Right, and Daniel’s question about whether new, artificial intelligence-first cloud companies have an advantage over the established giants is a great one. If you are building from scratch for GPUs in twenty twenty-six, are you in a better position than someone trying to retro-fit a facility built in two thousand ten?
The short answer is yes, but the long answer involves a complete rethinking of thermodynamics, electrical engineering, and networking. We should probably start by defining what the traditional data center was actually optimized for. Before the artificial intelligence boom—let's say, pre-twenty twenty-two—the primary goal of a data center was high availability for general-purpose compute. You had rows and rows of server racks, each filled with servers running CPUs. These were great for web hosting, databases, and running your average enterprise software. They were designed for "North-South" traffic—data coming in from the internet, being processed, and going back out to a user.

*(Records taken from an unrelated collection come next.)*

Deoxyribonucleotide biosynthesis, ADP/GDP/CDP/UDP => dATP/dGTP/dCTP/dUTP (module M00053, complete in this genome):
1) ADP => dADP. dADP + Thioredoxin disulfide + H2O <=> Thioredoxin + ADP (R02017, EC 1.17.4.1). Catalysed by ribonucleoside-diphosphate reductase alpha chain: LL667_02220, LL667_09555; ribonucleoside-diphosphate reductase beta chain: LL667_09550.
2) dADP <=> dATP. ATP + dADP <=> ADP + dATP (R01137, EC 2.7.4.6). Catalysed by nucleoside-diphosphate kinase: LL667_01040.
3) New starting compound: GDP => dGDP. dGDP + Thioredoxin disulfide + H2O <=> GDP + Thioredoxin (R02019, EC 1.17.4.1). Catalysed by ribonucleoside-diphosphate reductase alpha chain: LL667_02220, LL667_09555; ribonucleoside-diphosphate reductase beta chain: LL667_09550.
4) dGDP <=> dGTP. ATP + dGDP <=> ADP + dGTP (R01857, EC 2.7.4.6). Catalysed by nucleoside-diphosphate kinase: LL667_01040.
5) New starting compound: CDP => dCDP. dCDP + Thioredoxin disulfide + H2O <=> Thioredoxin + CDP (R02024, EC 1.17.4.1). Catalysed by ribonucleoside-diphosphate reductase alpha chain: LL667_02220, LL667_09555; ribonucleoside-diphosphate reductase beta chain: LL667_09550.
6) dCDP => dCTP. ATP + dCDP <=> ADP + dCTP (R02326, EC 2.7.4.6). Catalysed by nucleoside-diphosphate kinase: LL667_01040.
7) New starting compound: UDP => dUDP. dUDP + Thioredoxin disulfide + H2O <=> Thioredoxin + UDP (R02018, EC 1.17.4.1). Catalysed by ribonucleoside-diphosphate reductase alpha chain: LL667_02220, LL667_09555; ribonucleoside-diphosphate reductase beta chain: LL667_09550.
8) dUDP => dUTP. ATP + dUDP <=> ADP + dUTP (R02331, EC 2.7.4.6). Catalysed by nucleoside-diphosphate kinase: LL667_01040.

Guanine ribonucleotide degradation, GMP => Urate (module M00959, partly present):
1) GMP => Guanosine. GMP + H2O <=> Guanosine + Orthophosphate (R01227, EC 3.1.3.5). Catalysed by 5'-nucleotidase: LL667_09835; 5'/3'-nucleotidase: surE (LL667_06935).
2) Guanosine <=> Guanine. Guanosine + Orthophosphate <=> Guanine + alpha-D-Ribose 1-phosphate (R02147, EC 2.4.2.1). Catalysed by purine-nucleoside phosphorylase: deoD (LL667_08095).
3) Guanine => Xanthine. Reaction R01676. No gene of this genome is placed on this step.
4) Xanthine => Urate. Reaction R02103 or R02107. No gene of this genome is placed on this step.

Further reactions:
  IMP => Inosine. IMP + H2O <=> Inosine + Orthophosphate (R01126, EC 3.1.3.5). Catalysed by 5'-nucleotidase: LL667_09835; 5'/3'-nucleotidase: surE.
  AMP => Adenosine. AMP + H2O <=> Adenosine + Orthophosphate (R00183, EC 3.1.3.5). Catalysed by 5'-nucleotidase: LL667_09835; 5'/3'-nucleotidase: surE.
  Inosine <=> Hypoxanthine. Inosine + Orthophosphate <=> Hypoxanthine + alpha-D-Ribose 1-phosphate (R01863, EC 2.4.2.1). Catalysed by purine-nucleoside phosphorylase: deoD.
  D-Ribose 5-phosphate => 5-Phospho-alpha-D-ribose 1-diphosphate. ATP + D-Ribose 5-phosphate <=> AMP + 5-Phospho-alpha-D-ribose 1-diphosphate (R01049, EC 2.7.6.1). Catalysed by ribose-phosphate pyrophosphokinase: LL667_07020.
  1-(5'-Phosphoribosyl)-5-amino-4-imidazolecarboxamide <=> 5-Amino-4-imidazolecarboxyamide. 1-(5'-Phosphoribosyl)-5-amino-4-imidazolecarboxamide + Diphosphate <=> 5-Amino-4-imidazolecarboxyamide + 5-Phospho-alpha-D-ribose 1-diphosphate (R04378, EC 2.4.2.7). Catalysed by adenine phosphoribosyltransferase: LL667_06120.
  Hypoxanthine => IMP. IMP + Diphosphate <=> Hypoxanthine + 5-Phospho-alpha-D-ribose 1-diphosphate (R01132, EC 2.4.2.8). Catalysed by hypoxanthine phosphoribosyltransferase: LL667_10750.
  Adenine <=> Deoxyadenosine. Deoxyadenosine + Orthophosphate <=> Adenine + 2-Deoxy-D-ribose 1-phosphate (R02557, EC 2.4.2.1). Catalysed by purine-nucleoside phosphorylase: deoD.
  Deoxyadenosine => dAMP. ATP + Deoxyadenosine <=> ADP + dAMP (R02089, EC 2.7.1.76). Catalysed by deoxyadenosine/deoxycytidine kinase: LL667_01900.
  dAMP <=> dADP. ATP + dAMP <=> ADP + dADP (R01547, EC 2.7.4.3). Catalysed by adenylate kinase: LL667_10745.
  dAMP <=> Deoxyadenosine. dAMP + H2O <=> Deoxyadenosine + Orthophosphate (R02088, EC 3.1.3.5). Catalysed by 5'-nucleotidase: LL667_09835; 5'/3'-nucleotidase: surE.
  Deoxyinosine <=> Hypoxanthine. Deoxyinosine + Orthophosphate <=> Hypoxanthine + 2-Deoxy-D-ribose 1-phosphate (R02748, EC 2.4.2.1). Catalysed by purine-nucleoside phosphorylase: deoD.
  AMP <=> Adenine. AMP + Diphosphate <=> Adenine + 5-Phospho-alpha-D-ribose 1-diphosphate (R00190, EC 2.4.2.7). Catalysed by adenine phosphoribosyltransferase: LL667_06120.
  Adenosine <=> Adenine. Adenosine + Orthophosphate <=> Adenine + alpha-D-Ribose 1-phosphate (R01561, EC 2.4.2.1). Catalysed by purine-nucleoside phosphorylase: deoD.
  Xanthine => Xanthosine 5'-phosphate. Xanthosine 5'-phosphate + Diphosphate <=> Xanthine + 5-Phospho-alpha-D-ribose 1-diphosphate (R02142, EC 2.4.2.8). Catalysed by hypoxanthine phosphoribosyltransferase: LL667_10750.
  Xanthosine 5'-phosphate => Xanthosine. Xanthosine 5'-phosphate + H2O <=> Xanthosine + Orthophosphate (R02719, EC 3.1.3.5). Catalysed by 5'-nucleotidase: LL667_09835; 5'/3'-nucleotidase: surE.
  Xanthosine <=> Xanthine. Xanthosine + Orthophosphate <=> Xanthine + alpha-D-Ribose 1-phosphate (R02297, EC 2.4.2.1). Catalysed by purine-nucleoside phosphorylase: deoD.
  GMP => IMP. IMP + Ammonia + NADP+ <=> GMP + NADPH + H+ (R01134, EC 1.7.1.7). Catalysed by GMP reductase: LL667_06930.
  Guanine => GMP. GMP + Diphosphate <=> Guanine + 5-Phospho-alpha-D-ribose 1-diphosphate (R01229, EC 2.4.2.8). Catalysed by hypoxanthine phosphoribosyltransferase: LL667_10750.
  dGTP => dGMP. dGTP + H2O <=> dGMP + Diphosphate (R01855, EC 3.6.1.-). Catalysed by XTP/dITP diphosphohydrolase: rdgB (LL667_02090).
  dGMP <=> Deoxyguanosine. dGMP + H2O <=> Deoxyguanosine + Orthophosphate (R01968, EC 3.1.3.5). Catalysed by 5'-nucleotidase: LL667_09835; 5'/3'-nucleotidase: surE.
  dGMP <=> dGDP. ATP + dGMP <=> ADP + dGDP (R02090, EC 2.7.4.8). Catalysed by guanylate kinase: gmk.
  N6-Succino-2-amino-2'-deoxyadenylate => dZMP. N6-Succino-2-amino-2'-deoxyadenylate <=> dZMP + Fumarate (R12851, EC 4.3.2.2). Catalysed by adenylosuccinate lyase: purB.
  dZMP => dZDP. dZMP + ATP <=> dZDP + ADP (R12852, EC 2.7.4.8). Catalysed by guanylate kinase: gmk.
  dZDP => dZTP. dZDP + ATP <=> dZTP + ADP (R12853, EC 2.7.4.6). Catalysed by nucleoside-diphosphate kinase: LL667_01040.
  Deoxyguanosine <=> Guanine. Deoxyguanosine + Orthophosphate <=> Guanine + 2-Deoxy-D-ribose 1-phosphate (R01969, EC 2.4.2.1). Catalysed by purine-nucleoside phosphorylase: deoD.
  dGTP => Deoxyguanosine. dGTP + H2O <=> Deoxyguanosine + Triphosphate (R01856, EC 3.1.5.1). Catalysed by dGTPase: dgt (LL667_11870).
  GTP => Guanosine 3'-diphosphate 5'-triphosphate. ATP + GTP <=> AMP + Guanosine 3'-diphosphate 5'-triphosphate (R00429, EC 2.7.6.5). Catalysed by GTP diphosphokinase / guanosine-3',5'-bis(diphosphate) 3'-diphosphatase: LL667_01940.
  Guanosine 3'-diphosphate 5'-triphosphate <=> Guanosine 3',5'-bis(diphosphate). Guanosine 3'-diphosphate 5'-triphosphate + H2O <=> Guanosine 3',5'-bis(diphosphate) + Orthophosphate (R03409, EC 3.6.1.11, 3.6.1.40). Catalysed by exopolyphosphatase / guanosine-5'-triphosphate,3'-diphosphate pyrophosphatase: LL667_03835.
  Guanosine 3',5'-bis(diphosphate) <=> GDP. Guanosine 3',5'-bis(diphosphate) + H2O <=> GDP + Diphosphate (R00336, EC 3.1.7.2). Catalysed by GTP diphosphokinase / guanosine-3',5'-bis(diphosphate) 3'-diphosphatase: LL667_01940.
  IDP <=> ITP. ATP + IDP <=> ADP + ITP (R00722, EC 2.7.4.6). Catalysed by nucleoside-diphosphate kinase: LL667_01040.
  ITP => IMP. ITP + H2O <=> IMP + Diphosphate (R00720, EC 3.6.1.66). Catalysed by XTP/dITP diphosphohydrolase: rdgB.
  alpha-D-Ribose 1-phosphate <=> D-Ribose 5-phosphate (R01057, EC 5.4.2.2). Catalysed by phosphoglucomutase: LL667_01340.
  XTP => Xanthosine 5'-phosphate. XTP + H2O <=> Xanthosine 5'-phosphate + Diphosphate (R02720, EC 3.6.1.66). Catalysed by XTP/dITP diphosphohydrolase: rdgB.
  dIDP <=> dITP. ATP + dIDP <=> ADP + dITP (R03530, EC 2.7.4.6). Catalysed by nucleoside-diphosphate kinase: LL667_01040.
  dITP => 2'-Deoxyinosine 5'-phosphate. dITP + H2O <=> 2'-Deoxyinosine 5'-phosphate + Diphosphate (R03531, EC 3.6.1.66). Catalysed by XTP/dITP diphosphohydrolase: rdgB.
  3'-AMP => Adenosine. 3'-AMP + H2O <=> Adenosine + Orthophosphate (R01562, EC 3.1.3.6). Catalysed by 5'/3'-nucleotidase: surE.
  Guanosine 3'-phosphate => Guanosine. Guanosine 3'-phosphate + H2O <=> Guanosine + Orthophosphate (R02148, EC 3.1.3.6). Catalysed by 5'/3'-nucleotidase: surE.
  Sulfate => Adenylyl sulfate. ATP + Sulfate <=> Diphosphate + Adenylyl sulfate (R00529, EC 2.7.7.4). Catalysed by sulfate adenylyltransferase subunit 1: LL667_11000; sulfate adenylyltransferase subunit 2: cysD (LL667_11005).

And those traditional setups were relatively predictable, right? I mean, you knew how much power a CPU-based server would draw, and you knew how much heat it would generate. It was manageable with standard air conditioning.
Exactly. In a traditional data center, a single rack might draw somewhere between five and ten kilowatts of power. You could cool that by just blowing cold air under a raised floor and through the racks. It was like cooling a room with a few high-end gaming PCs. The "hot aisle, cold aisle" configuration was the gold standard. But when you move to artificial intelligence workloads, specifically training large language models or running massive inference clusters, the power density explodes. We aren't talking about a small increase. We are talking about a total transformation. A single modern server rack today, filled with Nvidia Blackwell or the newer Rubin chips that are just starting to hit the floor, can draw one hundred, one hundred twenty, or even one hundred fifty kilowatts.
One hundred fifty kilowatts? Herman, I am trying to visualize that. That is like trying to run the power of an entire neighborhood through a space the size of a refrigerator. How do you even get that much electricity into a single rack without the wires just melting?
You hit the nail on the head. That is the first major architectural change: power delivery. In the old days, you could bring power in at standard voltages and distribute it across the floor. Now, we are seeing data centers bring medium-voltage power directly to the row or even the rack. We are seeing a shift from twelve-volt power delivery on the motherboard to forty-eight-volt or even higher to reduce resistive losses. If you don't do that, the "bus bars"—the big copper rails that carry electricity—would have to be as thick as your arm.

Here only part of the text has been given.